Под этими словами, до самого пола, множество надписей карандашом, углем, мелом и просто нацарапанных на краске. Большинство из них стерлось, но некоторые все же можно разобрать. Все они с кровавых стен безмолвно говорят об одном, о смерти:
"Мне 20 лет и я не виноват ни в чем. За что же меня убьют?
Николай Федотов 4/111931 г."
"Господи!Избави от гибели. Дай пожить еще.
О. Гуковскнй".
Под этими надписями проведена жирная черта углем и размашисто написано:
"А по-моему лучше помереть, чем так-то подногами у Иоськи Сталина червяком ползать.
Красноармеец И. Грушин".
Сквозь слой краски я еле разбираю гордые и простые слова человека, давно умершего от пули чекиста:
"Умираю за Россию!
Поручик Б. Селиванов".
"И я тоже. Колхозник Петро Горленко", —гласит свежая надпись рядом.
Здесь же еще одна недавняя, без подписи:
"Вы, расстрелянные, счастливее нас. Вы уже отмучались, а нам— сколько же еще ждать?"
К ней сделана короткая приписка другим почерком.
"Верно! В нашей стране счастливы только мертвые…"
Издатель (слева) и автор (справа) беседуют о выпуске второго тома этой книги и о дальнейшей борьбе против коммунизма
Много их этих надписей, начертанных на стенах и сильными и слабыми людьми в минуты предсмертного томления, такого же, как и у нас, пока еще живущих…
Поздно утром свет в камере гаснет и из ее углов ползут густые тяжелые сумерки. Слабые лучи солнца, с трудом пробивающиеся сквозь затянутую пыльной паутиной решетку окна, не в силах разогнать их. В сумерках тонут и тела спящих, измученных предсмертной ночью живых людей, и слова мертвых на стенах и капли-слезы, омывающие их. Только одна надпись тускло темнеет под потолком глубокими впадинами:
"Стены плачут о нас!.."
Мы спим в то время, когда вся тюрьма бодрствует: от звонка подъема до полудня. Это одна из привилегий камер смертников. Вообще режим для нас установлен несколько мягче, чем для подследственных. Нам не запрещают играть, если есть во что, петь вполголоса и через надзирателей покупать еду и табак в тюремном ларьке.
Кормят нас немного лучше, чем подследственников (400 граммов белого хлеба на человека и густая баланда, заправленная маслом или салом) и даже дают ежедневно пачку махорки на троих.
Широкоскулый как-то задал вопрос посетившему нас коменданту НКВД Капранову:
— Почему в нашей камере такой… мягковатый режим?
— А это, чтобы вы не жаловались, не требовали лишнего и не бунтовали, — ответил комендант…

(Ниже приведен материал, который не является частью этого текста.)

Organism: Drosophila melanogaster
Source: FlyBase phenotype annotations (phenotypic class, or the anatomical structure affected)
Aspect: phenotypic class

Genes whose perturbation gives this phenotype (18):
- bam (bag of marbles): bam<hs.PO> (adult stage, female) PMID:27729408
- Dark (Death-associated APAF1-related killer): Dark<k11502> PMID:12689597
- Dredd (Death related ced-3/Nedd2-like caspase): Dredd<D55> PMID:11703941
- Drice (Death related ICE-like caspase): Drice<Δ1> PMID:16887831
- E(Pc) (Enhancer of Polycomb): E(Pc)<1> (dominant) PMID:16452150
- E2f1 (E2F transcription factor 1): E2f1<unspecified> (maternal effect) PMID:12689597
- esc (extra sexcombs): esc<6> (dominant) PMID:16452150
- grp (grapes): grp<unspecified> PMID:15723794
- hid (head involution defective): hid<05014> (oogenesis, oogenesis) PMID:31391501
- Hus1-like (Hus1-like): Hus1-like<37> PMID:17327271
- imd (immune deficiency): imd<1> PMID:11703941
- lok (loki): lok<p6> (adult stage, female) PMID:27729408; lok<KD> (adult stage, female) PMID:27729408; lok<p6> (oogenesis, oogenesis) PMID:31391501
- mei-41 (meiotic 41): mei-41<D3> PMID:17327271; mei-41<D5> PMID:12689597
- p53 (p53): p53<5A-1-4> (oogenesis, oogenesis) PMID:35023826; p53<E4> (oogenesis, oogenesis) PMID:31391501; p53<A2.3> (oogenesis, oogenesis) PMID:35023826; 1 more
- PolZ1 (DNA polymerase zeta subunit 1): PolZ1<A1> PMID:2105463
- rar1 (radiation-resistant on 1): rar1<1>
- Tfb5 (Transcription factor B5): Tfb5<C.Hsp83.Tag:polyHis> PMID:19008953; Tfb5<Hsp83.PAF> PMID:19008953
- Tspo (Translocator protein): Tspo<EY00814> PMID:24977274

Phenotype: radiation resistant
Phenotype that is a decreased tendency for radiation exposure to cause toxic effects.
Identifier: FBcv:0000441
Parent terms: is a phenotype
microRNA set: positive regulation of phospholipase C activity (GO:0010863)
Species: Mus musculus
Database: miEAA, GO Annotations indirect mature

microRNAs (42):
mmu-miR-5127 mmu-miR-129-1-3p mmu-miR-302b-3p mmu-miR-690 mmu-miR-15a-5p mmu-miR-16-5p mmu-miR-200a-3p mmu-miR-495-3p mmu-miR-24-3p mmu-miR-302a-3p mmu-miR-9-5p mmu-miR-324-3p mmu-miR-216a-5p mmu-miR-200b-3p mmu-miR-669b-5p mmu-miR-429-3p mmu-miR-129-2-3p mmu-miR-340-5p mmu-miR-3110-5p mmu-miR-362-5p mmu-miR-5125 mmu-miR-294-3p mmu-miR-295-3p mmu-miR-3085-3p mmu-miR-223-3p
mmu-miR-1192 mmu-miR-291a-3p mmu-miR-19b-3p mmu-miR-200c-3p mmu-miR-219a-5p mmu-miR-3064-5p mmu-miR-105 mmu-miR-29a-3p mmu-miR-125b-1-3p mmu-miR-29b-1-5p mmu-miR-149-5p mmu-let-7b-5p mmu-miR-150-5p mmu-miR-541-5p mmu-miR-181a-5p mmu-miR-302d-3p mmu-miR-301b-3p
Hmgcr, Itgb2l, Arl6, Cenpo, Sbk1, Ccdc57, Phactr4, Calm1, Mtif2, Nudt4, Mak, Rbm25, Nop9, Ranbp1, Cep126, L3hypdh, Zfp827, Svop, Tubgcp4, Man2a2, Cerk, Igf2, Me2, Frs3, Commd2,
Hbs1l, Kif5c, Decr2, Garin1a, Rasgrf2, Slc25a44, Vps25, Syap1, Ovca2, Ift74, Relb, Ugdh, Ntan1, Gnb4, Usp36, Pced1a, Pitpnb, Oxnad1, Cpeb1, Ddah2, Heatr6, Cpsf6, Ppp1r12c, Atp8b5, Ten1,
Ganc, Pias4, Bcl2l11, Bsg, Bicc1, Dis3l, Arid2, Ttc8, Cfl2, Dgkg, Supt5, Tm2d1, Megf10, Dmxl1, Mrpl44, Armcx1, Nfrkb, Afg2a, Socs4, Zfp975, Abhd6, Abhd2, Tmem44, Rhcg, Pstpip2,
Zfp280b, Whrn, Pcdha2, Mecom, Nbn, Per3, Mboat7, Mphosph10, Fbxl3, Mvk, Rab10, Wdr89, 2310061I04Rik, Lcorl, Il6st, Nat2, Zpbp2, Fam227b, Rgl2, Pcsk7, Lsg1, A130057D12Rik, Asb15, Gm9958, Trim2,
Mmp23, Dmwd, Rnf112, Gdf5, Add3, Slc24a2, Tmem97, Pigo, Ptpn23, Vrk2, Asphd1, Cuzd1, Lyzl4, Tspan8, Evi5, Cenpk, Coro6, Spag5, Plin3, Rsrc2, Rnf141, Ehbp1, Dhx37, Tmem9b, 1700018B08Rik,
Cldn5, Gins4, Atp5pd, Dnai1, Gls2, Mrpl2, Rhoq, Mthfd1l, Matr3, Pdgfc, C2cd4a, Tox4, Mrpl28, Ppa2, Lgals3, Tbce, Ppp1r8, Lrriq3, Atp6v0a2, Rpl7, Baalc, Adig, Wdfy2, Plekha1, Brd10,
Cfap144, Cfap184, Cbll1, Sirt4, Tmem271rt, Isg20, Guca1a, Hspbap1, Rhobtb1, Cnot12, Akap3, Glt8d1, Ankrd23, Shld2, Rps25, Tm9sf3, Srsf4, Dcps, Trmt112, Gtf2f2, Park7, Zbed3, Zdhhc7, Ppat, Ndfip2,
Rxfp2, Bcl7b, Isoc1, Enc1, Tmem178b, Gabrp, Fosl2, Pcnp, Nup205, Cox5a, Exosc1, Lgals8, Ubr3, Tll2, Aen, Ifngr2, Psmd11, Bptf, Tango6, Myo9b, Zfp819, Zfp809, Pick1, Mon2, Sult4a1,
Ckap2l, Tmem39a, Ccnt1, Ffar2, Sdf2l1, Arih1, Slc3a2, Nf2, Ino80e, Cited4, Yipf3, Cnot6, Mrps25, Cfap77, Pex14, A830005F24Rik, Dnai4, Gna12, Dnajc17, Spring1, Sos1, Tspan2, Acbd4, Gch1, Fbxo11,
Fkbp1b, Fbxo28, Zfp617, Popdc3, Ttc3, Poln, Pierce2, Ier3ip1, Gtf2h1, Itgb8, Gnb2, Dazap2, Dll3, Chn1, Eid2b, Il6ra, Ppargc1b, Lamtor1, 6820408C15Rik, Cfap69, Capn2, Rnf7l, Sidt2, Mrpl53, Ppp1r7,
Haus1, Dok4, Ganab, Pias3, Ypel5, Ccnd2, Noazfp, Acap3, Slc35h1, Hacl1, Lrrc57, Cd2bp2, Sufu, Arpc2, Grcc10, Vwa5b1, Mat1a, Pou4f1, Atp6v0c, Rasa3, Naa80, Galnt11, Snap47, Mapk13, Cfap298,
Zfp688, Ptprn2, Wapl, Anapc4, Zfp407, Hes1, Kat8, Mcl1, Zcchc8, Fam181a, Prpf4b, Iqch, Hdac11, Gpn3, Farsa, Mcm10, Ankrd46, Brk1, Hddc2, Slc48a1, Oas1d, Babam1, Aptx, Rrp1b, Ccdc22,
Hspa5, Gm5617, Tubb2b, Vps33a, Nap1l3, Saxo2, Nupr1, Matcap1, Cdk15, Nploc4, Chtop, Gmds, Zranb2, Agap3, Nsmce2, Timm10b, Serac1, Anapc10, Clcn5, Smad2, Dynlt1, Rab2a, Slc38a10, Clstn1, Gramd1b,
Mmd, Hs2st1, Ncln, Cfap58, Hcn2, Zfp444, Mllt11, Lrguk, Shc1, Atraid, Kiaa1522, Cited1, Usp21, Rnh1, Uchl1, Dhx40, Ntmt1, Ddx41, Kctd20, Cpeb3, Mypop, Taco1, Rsph1, 4930535I16Rik, 1810024B03Rik,
Slc20a1, Fam3c, Plk3, Spata13, Wls, Commd5, Mtmr14, Nipal1, Sec24b, Mgat4b, H2ac8, Aip, Mtfr1l, Syn3, Nelfa, Eya1, Vps4a, Ccdc127, Krt73, Tcirg1, Fancm, Tmem169, Rpp40, Gtf2f1, Top1mt,
Nr6a1, Zfp318, Lfng, Dusp1, Ccdc69, Cntnap5b, Map2k5, Cdx2, Nme5, Cnbd2, Abcb8, Ift54, Dhrs7, Ppp6c, Mtcl1, Dhrs1, Elf3, Shb, Lpar5, Stk16, Agxt, Bmpr2, Zranb1, Micos13, Sema4b,
Gas2l1, Rps5, Phka2, Coq9, Mtg2, Tnfrsf21, Inpp5j, Ap1g1, Cib3, Sh2d7, Eml1, C1qtnf2, Cog4, Rsad2, Mrps7, Tubgcp3, Adam15, Reps1, Pnpla3, Atp6v0b, Cox17, Pofut1, Ube4b, Uba5, Dnajb1,
Crtc2, Paqr8, Ap1m2, Adamts8, Ankrd42, Gk, S100a3, Hlcs, Parp3, Elavl1, Kcnj9, Rnf187, Zfp729a, Slc22a5, Stau2, Xpo7, Mblac1, Gabrd, Mgst3, Trpm8, Ankrd2, Comtd1, Gtpbp3, Troap, Cdc7,
Rtn3, Ncaph, Rpap1, Ift25, Trak2, Dmac2l, Nmd3, Eaf2, Pex13, Stat5b, Pi4k2b, Anapc1, Flcn, Zfand3, Rab15, Rogdi, Sack1d, Ifi35, Prcp, Lgi4, Bet1l, Elmod2, Tamm41, Nek1, Bola3,
Ptk2b, Lrfn3, Igdcc4, Rbm12b1, Brpf3, Nras, Adck1, Sp2, Spart, Art3, Pabpc1, Ankib1, Ei24, Slc25a29, Cux2, Ttr, Tpcn2, Kdm8, Atp5f1a, Acsl5, Stradb, Tmem185a, Atf3, Derl2, Kdf1,
Echdc2, Emc4, Mettl25, Cbx8, Mtmr3, Agfg2, Rtn2, Ptpn3, Pvr, Hpcal4, Sema4d, Ehf, Trim7, Mrpl41, Atp1a1, Mettl9, Six3, Cdnf, Zfp507, Hnrnpl, Nck2, Col8a1, Ing5, Suclg2, Traip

В полдень нам приносят завтрак и обед вместе: баланду, хлеб, сахар и кипяток. Три раза в день устраивают поверку: считают нас утром, когда мы спим, перед обедом и после ужина, состоящего из баланды и кипятка, которые нам приносят в восемь часов вечера. А затем — долгие часы тоскливого ночного ожидания смерти, леденящего тело и душу ужаса и полубезумия, переходящего у некоторых смертников в буйное помешательство, не спасающее, впрочем, от пули в затылок.
Так живут "подрасстрельные" советской тюрьмы день за днем, ночь за ночью и месяц за месяцем до тех пор, пока не привыкнут к своему кошмарному существованию или пока его не прервет пуля милосердия энкаведистов.
Человек, проведший в камере смертников 2–3 месяца, в большинстве случаев "свыкается с обстановкой". Страх, тоска, предсмертное томление и полубезумие ночей заменяются у него апатией, безразличием к своей судьбе, отсутствием страха смерти и даже нетерпеливым ожиданием ее. У меня такое состояние наступило приблизительно на пятидесятые сутки пребывания в камере "подрасстрельных".
Дни смертников заполнены сном, едой и… молчанием. Разговаривают они неохотно, а еще неохотнее рассказывают что-либо о себе. О чем говорить людям, покончившим все счеты со следователями и жизнью? Что их может интересовать? Разве только предстоящий расстрел. Об этом в камере говорят чаще, чем о другом.
Просидев среди "подрасстрельных" более месяца и вместе с ними привыкая к мысли о неизбежности казни, я, от скуки и неубиваемого даже здесь репортерского любопытства, начал расспрашивать моих сокамерников о том, "как дошли они до жизни такой".
Мне отвечали коротко, скупо и с большой неохотой. Все же, кое-как, я познакомился с биографиями всех семерых обитателей камеры. Из них только один оказался разговорчивее других, тот самый, который первым заговорил со мною, когда я переступил порог, отделивший меня от жизни.